Lines from the beginning of the entries up to and including the one with "The model file" must be duplicated word for word; leave out all others.

◇ ◇ ◇

Pentose and glucuronate interconversions in Bacteroides sp.
Subsystem of Bacteroides sp. 1_1_14 (cgj-tang/MAMBO_MCMC_run), a genome-scale metabolic model of Bacteroides sp.. It holds 4 reactions and 11 genes.
The model file names no subsystems; reactions are grouped by the subsystem or pathway that their identifiers have in BiGG, VMH, KEGG or MetaCyc.

- L-arabinitol + NADP+ <=> L-arabinose + H+ + NADPH in the cytosol. L-arabinitol:NADP oxidoreductase (EC 1.1.1.21), encoded by 0000000.0.peg.3107 [g20].
- L-Ribulose 5-phosphate <=> L-Xylulose 5-phosphate in the cytosol. L-ribulose-5-phosphate 3-epimerase (EC 5.1.3.22, 5.-.-.-), encoded by 469585.3.peg.1721 [g647].
- ATP + L-xylulose <=> ADP + H+ + L-Xylulose 1-phosphate in the cytosol. Rhamnulokinase (EC 2.7.1.5), encoded by 0000000.0.peg.3695 [g655].
- H2O + 2 NAD+ + UDPglucose <=> 3 H+ + 2 NADH + UDP-D-glucuronate in the cytosol. UDPglucoseNAD+ oxidoreductase (EC 1.1.1.22), encoded by (0000000.0.peg.2060 [g749] and 0000000.0.peg.2061 [g750]) or 0000000.0.peg.2485 [g751] or 0000000.0.peg.2608 [g752] or 0000000.0.peg.3136 [g753] or (0000000.0.peg.4253 [g754] and 0000000.0.peg.4254 [g755]) or 0000000.0.peg.995 [g756].

Genes: 0000000.0.peg.3107, 469585.3.peg.1721, 0000000.0.peg.3695, 0000000.0.peg.2060, 0000000.0.peg.2061, 0000000.0.peg.2485, 0000000.0.peg.2608, 0000000.0.peg.3136, 0000000.0.peg.4253, 0000000.0.peg.4254, 0000000.0.peg.995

◇ ◇ ◇

> _Problem solution_
Pentose and glucuronate interconversions in Bacteroides sp.
Subsystem of Bacteroides sp. 1_1_14 (cgj-tang/MAMBO_MCMC_run), a genome-scale metabolic model of Bacteroides sp.. It holds 4 reactions and 11 genes.
The model file names no subsystems; reactions are grouped by the subsystem or pathway that their identifiers have in BiGG, VMH, KEGG or MetaCyc.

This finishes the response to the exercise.